Writing-craft manuals never cease to impress the Fairfield Writer’s Blog (FWB) with their penchant for coining new names for timeless elements of storytelling, and for enumerating those elements.
Consider these colorful, random vocabulary lists, compiled from three favorites: Blake Snyder’s Save the Cat!, John Truby’s The Anatomy of Story and the newest addition to the FWB’s collection, Shawn Coyne’s The Story Grid.
Snyder: “Break Into Two,” “Fun and Games,” “All Is Lost,” “Dead Night of the Soul,” “Break Into Three,” “Final Image.”
Truby: “First Revelation and Decision,” “Second Revelation and Decision,” “Scene Weave,” “Gate, Gauntlet, Visit to Death,” “New Equilibrium.”
Coyne: “Beginning Hook,” “Middle Build,” “Ending Payoff,” “The Best Bad Choice,” “Value Shift,” “Polarity Shift,” “Resolution.”
As for enumeration, Snyder prescribes that you follow a 15-step beat sheet. Truby’s book is subtitled 22 Steps to Becoming a Master Storyteller, and one of its chapters is “The Seven Steps of Story Structure.” Coyne’s chapters include “Genre’s Five-Leaf Clover” and “An Editor’s Six Core Questions,” and Part 5 of the book defines six “Units of Story.”
Admittedly, the FWB’s copies of these three guides abound with dog-earred pages, underlined passages and scribbled annotations in the margins. They all offer hopeful advice, at least to this still-aspiring novelist.
Neverthless, it was refreshing indeed to come across a jargon-free, common-sense blog post by renowned fantasy and science fiction author and poet Ursula K. Le Guin (right, photo Copyright © by Marian Wood Kolisch) at the website Book View Café, via a link on the U.K. newspaper The Guardian’s Books homepage. Le Guin’s post was in answer to a question from one Nancy Jane Moore: “How do you make something good?”
Not by following a step-by-step, “check-that-off-the-list” progression, Le Guin writes.
Here are some short excerpts. After reading them, the FWB strongly recommends clicking through to read Le Guin’s entire text.
“Inexperienced writers tend to seek the recipes for writing well. You buy the cookbook, you take the list of ingredients, you follow the directions, and behold! A masterpiece! The Never-Falling Soufflé!

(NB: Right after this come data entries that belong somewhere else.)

locomotor rhythm
Bos taurus, Gene Ontology annotations

The rhythm of the locomotor activity of an organism during its 24 hour activity cycle.

Identifier: GO:0045475
Parent terms: is a locomotory behavior; is a circadian behavior
Aspect: biological process
Evidence codes: IEA electronic annotation; ISA sequence alignment; ISS sequence or structural similarity

Genes annotated directly (7):
- ID2 (inhibitor of DNA binding 2): involved in, ISS; IEA
- NCOA2 (nuclear receptor coactivator 2): involved in, IEA
- PLN (phospholamban): involved in, ISS; IEA
- CIART (circadian associated repressor of transcription): involved in, IEA
- USP2 (ubiquitin specific peptidase 2): involved in, ISS
- KCNMA1 (potassium calcium-activated channel subfamily M alpha 1): involved in, ISA PMID:8973172
- EGR1 (early growth response 1): involved in, ISS
ZNF706 ACLY ODAD4 TMEM178B MAPK8IP3 OR4F6 NANOS2 ZNF234 FGGY FDX2 NCF4 CEP78 WDR44 MMS22L SEPTIN2 KIR2DL4 LRRC30 ASH2L NMS C1QTNF8 CDHR2 LY6G6F OR5B12 P2RY4 RASGRP4
PSG3 CDH5 JMY DMGDH SAA2 OR6B3 TRAF3IP3 SCAF11 SHARPIN CTTNBP2NL SDR42E1 FBXO40 ABCC12 CLEC2A KRTAP19-8 CDK12 C1QA DENND6B HNRNPL HNRNPA1L3 TSEN2 HDAC2 CREG1 CFAP65 METTL16
SAP30BP RECQL5 SLC38A6 TRMT5 STRIP1 LDB3 MALL NHSL2 CHRNA1 SEPTIN11 DENND1B GRHL3 RBMXL3 LIPK APOC3 CD8B CD44 CDKL3 ADAM8 MTIF3 CCT4 COMMD1 C2CD4D FRRS1 TSPOAP1
POFUT2 CHID1 OR6P1 TIMM10B ARFIP2 DUSP3 DEFB114 ANXA13 RBM33 XG SHCBP1L MLXIPL OR2Z1 CCL4 PDE4B HMG20A OR8B8 SIGLEC10 MAB21L1 BAZ2A HMBOX1 INTS9 PABIR3 ARRB2 PARP14
TRIM72 EZHIP LMOD3 HSPB9 BTBD19 FER1L6 NPHP1 YLPM1 TRIP4 PCLAF SMIM11 OCRL TMTC4 CCDC43 ZHX2 HIGD1B SLC46A2 SOST TEX15 ZNF282 SLC19A1 ATG7 OR5D13 IKBKE ITGB7
SPRY3 RASAL1 SPINK4 SNRPB2 TSPAN8 MSL3 APELA NANOS1 OARD1 TANC1 S100A5 CRH SPANXA1 SPANXD NXPE4 KLHL31 URAD DEFB127 CCDC196 MGST2 DGKB OR6C75 FASTKD1 KRTAP19-1 NADSYN1
DHCR7 ADCK5 DEFB132 ERVV-1 N4BP2 LEUTX PGC DUOX2 GOLT1A A2M MCCD1 TRIQK CATSPER3 PPP1R2B VPS36 DNAJC13 ZNF354C KCNA1 ZNF471 PRAMEF2 ZNF181 ZNF701 IGFBPL1 PPP3R1 OCM
MRGPRD ZNF775 GDF2 ZNF254 ZNF726 RPS6 PDYN RPLP1 CDRT15 AIF1 MYL3 PRICKLE3 PFDN6 LYPLAL1 AP2B1 KRTAP2-2 MED12 TLR1 TLR6 MMP7 POU2AF2 GRB7 NTN3 MCMDC2 SIGLEC12
MAGEC3 PRODH MYBPH CYP1A2 SRPK2 FAHD2B THRA RHOB TSC1 PGK2 ZNF404 NT5DC3 DUSP10 OR10K1 FAM181A MTURN KIDINS220 GCSAML OTP PHAX RPL15 TET1 MITF RPP38 PRAMEF1
TMEM37 TMED2 BBS10 SRSF10 MPP3 MYL10 OR13C8 A4GALT UBAP1 PAFAH1B1 CER1 HAPLN2 DTWD1 FAM227B B3GLCT ICE1 OR14L1 TMEM242 KDM8 SIK3 DRD4 GSTM2 CETP CAP1 GLP2R
GSG1L2 CNTFR WDR83OS RAP1A SPADH WWTR1 TMEM52B TRIM61 BOK TTLL13 LRRC41 P3H4 AGXT CERS4 CAMK2A AASDHPPT RAB5B CCNG1 PNO1 HSPB8 CRISP2 NIF3L1 TMEM53 IRGC TAS2R10
PRSS2 ASB11 KBTBD2 PRH1 NECTIN4 RHOA GLMN ZNF765 GRK1 OSBPL5 SFSWAP POTEM HHLA1 ZSCAN21 TRIM21 OR2J2 TRIM16 EPDR1 LYVE1 GOLGA8B SLC5A4 TUBG2 CDY2A EVX1 SENP8
DHX29 OR2M3 MTREX THEMIS MROH7 CRY2 SLC67A1 LRP12 PAPLN CACYBP BPHL DPH2 NPM3 CXCL10 GHR RABEP1 CD1C PCDHA3 SH3TC2 SLC9A8 CFAP92 SPECC1 S100A6 PXK SPATA45
GRAPL CCDC149 USP35 KCTD21 MDGA1 PRR23D2 MLPH CBY1 SCYGR7 CAPSL RPL23A RAB34 TBC1D19 AADAC CHPT1 YIPF7 APBB1IP PLEKHM2 PTPRG KIAA0408 UCP1 USP20 AKR1C4 SMCP TGFBRAP1
DHRS7 EID2 RP1L1 NNAT NOP53 ATAD3B KLRK1 UTF1 OR5D14 TAPT1 RHOBTB3 EXT2 FLT3LG KLRC1 PLCB4 TMEM82 WDCP PLEKHG5 IDS TEKT5 WDR20 AURKAIP1 TSACC TRIM43B SPDYE11
SPDYE17 SPDYE12 SELENOK LGR6 VCF1 ZNF99 OAT PIGL PRAMEF7 ISLR2 UQCRC2 PHC1 NXF2B GIMAP5 PDCD2L ZNF892 PHYH CLEC10A ZNF696 DRD3 HSH2D CLDN25 ZNF880 HOXA10 HOXA10-HOXA9
SHBG ZNF525 SEC61A1 GLYATL3 FABP6 CYP2A13 CCL26 UGT2B4 NOM1 CRABP2 UBAP2L UTP23 ZFY ZCCHC3 MFSD1 CYP27A1 TOMM40 TMPRSS13 PKIA COL12A1 CPA5 IQCJ KLHL8 SPATA19 OR52N4
MRNIP C1QC DCX KLF7 GTF3A IQCF2 ZNF93 ATOH8 ZNF718 FSIP1 MTPN MSH6 POSTN SLC10A4 ZNF593OS NRIP3 OR2I1 ECD GP9 PPIL1 MYORG SLC30A10 RBM42 ANO5 PPP1R9B
QPRT TTF1 GNRH1 TMLHE CSRNP2 OTUB1 PSMB11 SP7 CKS2 FAM81B GP2 OR5T2 GTF2H2 DNAH8 NOX1 DLX5 PLCB1 PET100 ITPRID2 TXN2 PMS1 ORMDL1 SPMIP3 SH3BGRL CD63
SUOX SOX10 RPL7A MED22 BCAM CSPG4 DEFB123 OR4F3 RAD23A PSORS1C1 SAMD13 ASB12 PATE1 KCNA10 SNURF ATE1 PTPN12 IZUMO3 CLDN7 APOL5 ADAMTS15 KLHL20 ANO1 CXCL3 RIPPLY3
SNRPN ACTG2 EFCAB9 CLDN23 AWAT1 HOGA1 THOC3 KIAA0319 PSMD5 EMC4 UEVLD RHOC SEC14L2 RNASE3 KRT79 SLC35G2 CLEC20A P4HA2 COPB2 TMEM190 RNASE4 BLOC1S6 GSTA5 CYREN SNTB1
SPSB4 C1QTNF5 TTYH1 DNAJC2 PIR STAM CWC25 GFRA4 ADA2 MFF SETD4 TNFAIP1 IFT20 FCER1G SULT1C4 TMEM81 MED24 NIPAL1 NIPBL MID1IP1 RNF227 TBCE OR7G1 ZNF883 EXOSC3
HMGB3 G3BP2 MMADHC DUX4 SETD6 SVIP OR51S1 PI16 ZNF462 ADPRHL1 PAIP2 KMO OSGEPL1 ZNF561 OBP2B GPX2 CCNQ KRTAP1-1 ERICH4 PTPN22 CNTN1 LYZ ABRAXAS1 SPDYE5 SPDYE21
AADACL3 HSPA1B RETREG2 BNIP5 AOAH ZBED6 LGALS1 ZC3H11A CILK1 GATD3 VBP1 MAP2K4 NOXRED1 FOXB1 BAAT PDE6B METTL4 NDC80 POLG2 TRIM49B KRT8 SLCO1B1 ACTRT3 PTGES3L-AARSD1 RUNDC1
SLC4A4 DYRK3 STX2 TNFRSF1A BCL11B LNX1 JPT1 RBAK-RBAKDN PNKP PLAAT1 NFAT5 RNASE6 LACTBL1 HUNK MBOAT4 LRP1B ERI2 HOXA1 ACSM5 ESD RBMS3 EIF5A2 GNG7 SACK1C ZC2HC1C
SCYGR6 TBC1D3L SHOC1 SCYL3 TYRP1 ANKRD42 RPS15 OGFOD2 HSPA5 RRN3 GFM2 ZEB1 AMPD1 JTB ATG4D LORICRIN OR11L1 SPANXN1 FERMT2 ALDOB SPICP3 MB RELL2 HTR5A ZNF425
IFT46 SYNPO MC4R CATSPER2 CDK5RAP1 TDRD1 IRAK4 PUS7L FAM32A PIK3R6 CSTA FA2H ADPRH MTBP KDSR-DT SLA2 NCKAP1L DHRS9 CRHR2 CASP5 TOGARAM2 CLCN4 PCDH15 ZNF649 SCARA3
SDF4 NMRAL1 KRTAP21-1 SGO2 ATP13A5 SOX4 SLC39A5 PRX RPL37 NFATC3 KAT14 ZNF614 EFCAB13 RAB37 ICOS ZNF654 CLASRP LIG4 ABHD13 LRRC18 GPHN TMCO5A SERPINE3 SAMD11 MSI2
RHOF LACRT ELOA2 SLC9C1 BRD8 GPSM3 CTSB MAPK1IP1L ANKLE1 PLOD1 HROB FAR1 TECPR2 TBC1D9 CINP TICRR ACTG1 ZNF195 PRKAG3 ACSM2B EPG5 PKLR KDM4A PARD3 LAMB4

Gene list: TEAD1
TEA domain family member 1 (SV40 transcriptional enhancer factor). This gene encodes a ubiquitous transcriptional enhancer factor that is a member of the TEA/ATTS domain family. This protein directs the transactivation of a wide variety of genes and, in placental cells, also acts as a transcriptional repressor. Mutations in this gene cause Sveinsson's chorioretinal atrophy. Additional transcript variants have been described but their full-length natures have not been experimentally verified. [provided by RefSeq, May 2010] (NCBI Entrez Gene Database, 7003)
Link: https://ncbi.nlm.nih.gov/gene/7003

“Wouldn’t it be nice? But alas, there are no recipes. We have no Julia Child. Successful professional writers are not withholding mysterious secrets from eager beginners. The only way anybody ever learns to write well is by trying to write well. This usually begins by reading good writing by other people, and writing very badly by yourself, for a long time. . . .
“Making anything well involves a commitment to the work. And that requires courage: you have to trust yourself. It helps to remember that the goal is not to write a masterpiece or a best-seller. The goal is to be able to look at your story and say, Yes. That’s as good as I can make it. . . .”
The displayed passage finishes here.